-- Stored entries --
One subsystem of Model Exported from COBRA Toolbox (emilpaulitz/PCM), a genome-scale metabolic model of Arabidopsis thaliana: 3 reactions and 1 gene.

reaction | equation | compartment | EC | gene rule | PMID
5,6-Dihydrouracil:NADP+ oxidoreductase | NADP+ + 5,6-Dihydrouracil <=> NADPH + H+, proton + Uracil | chloroplast | 1.3.1.2 | PYD1 [At3g17810] | -
3-ureidopropanoate amidohydrolase | H2O, water + H+, proton + 3-Ureidopropionate => CO2, carbon dioxide + Ammonia + beta-Alanine | chloroplast | 3.5.1.6 | unknown gene | -
5,6-dihydrouracil amidohydrolase | H2O, water + 5,6-Dihydrouracil <=> 3-Ureidopropionate | chloroplast | 3.5.2.2 | unknown gene | -

Subsystem: MetaCyc:uracil degradation I (reductive)
Cysteine Metabolism in Massilioclostridium coli Marseille P2976
Subsystem of EMBL GEMs Massilioclostridium coli Marseille P2976, a genome-scale metabolic model of Massilioclostridium coli Marseille P2976. It holds 11 reactions and 10 genes.
The model file names no subsystems; reactions are grouped by the subsystem or pathway that their identifiers have in BiGG, VMH, KEGG or MetaCyc.

1. Alanyl aminopeptidase (cys-gly), EC 3.4.13.18
   Cys-Gly + H2O => L-Cysteine + Glycine  (cytosol)
   Genes: WP_069987459.1 or WP_083256492.1

2. Cysteine synthase  Thiosulfate, EC 2.5.1.47, 2.5.1.49, 4.2.99.8
   O-Acetyl-L-serine + Reduced thioredoxin + Thiosulfate <=> Acetate + L-Cysteine + H+ + Sulfite + Oxidized thioredoxin  (cytosol)
   Genes: WP_069987358.1

3. Cysteine Desulfhydrase, EC 4.4.1.8
   L-Cysteine + H2O => Hydrogen sulfide + Ammonium + Pyruvate  (cytosol)
   Genes: WP_069988157.1

4. Cysteine synthase, EC 2.5.1.65
   O-Acetyl-L-serine + Hydrogen sulfide => Acetate + L-Cysteine + H+  (cytosol)
   Genes: WP_069987108.1 or WP_069987358.1 or WP_069988572.1 or WP_069988573.1

5. Cysteine desulfurase
   L-Cysteine => L-Alanine + Sulfur  (cytosol)
   Genes: WP_069987459.1

6. Cysteine synthase, EC 2.5.1.47, 2.5.1.65
   O-Acetyl-L-serine + Hydrogen sulfide => Acetate + L-Cysteine  (cytosol)
   Genes: WP_069987358.1

7. 3',5'-bisphosphate nucleotidase, EC 3.1.3.7
   H2O + Adenosine 3',5'-bisphosphate => AMP + Phosphate  (cytosol)

8. Sulfate adenyltransferase, EC 2.7.7.4
   ATP + GTP + H2O + Sulfate => Adenosine 5'-phosphosulfate + GDP + Phosphate + Diphosphate  (cytosol)
   Genes: WP_069988481.1

9. Adenylyl-sulfate kinase, EC 2.7.1.25
   Adenosine 5'-phosphosulfate + ATP => ADP + H+ + 3'-Phosphoadenylyl sulfate  (cytosol)
   Genes: WP_069989258.1

10. Serine O-acetyltransferase, EC 2.3.1.30
   Acetyl-CoA + L-Serine <=> O-Acetyl-L-serine + CoA  (cytosol)
   Genes: WP_076939110.1

11. O-acetyl-L-serine sulfhydrylase, EC 2.5.1.47
   O-Acetyl-L-serine + Thiosulfate => Acetate + S-Sulfo-L-cysteine  (cytosol)
   Genes: WP_069987358.1

Genes: WP_069989258.1, WP_069987358.1, WP_069987459.1, WP_083256492.1, WP_069988157.1, WP_069987108.1, WP_069988572.1, WP_069988573.1, WP_069988481.1, WP_076939110.1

-- WHAT YOU SHOULD DO --
Give back the opening line of the records above and every line after it, up to and including the one with "reaction | equation", unchanged.

-- TASK RESULT --
One subsystem of Model Exported from COBRA Toolbox (emilpaulitz/PCM), a genome-scale metabolic model of Arabidopsis thaliana: 3 reactions and 1 gene.

reaction | equation | compartment | EC | gene rule | PMID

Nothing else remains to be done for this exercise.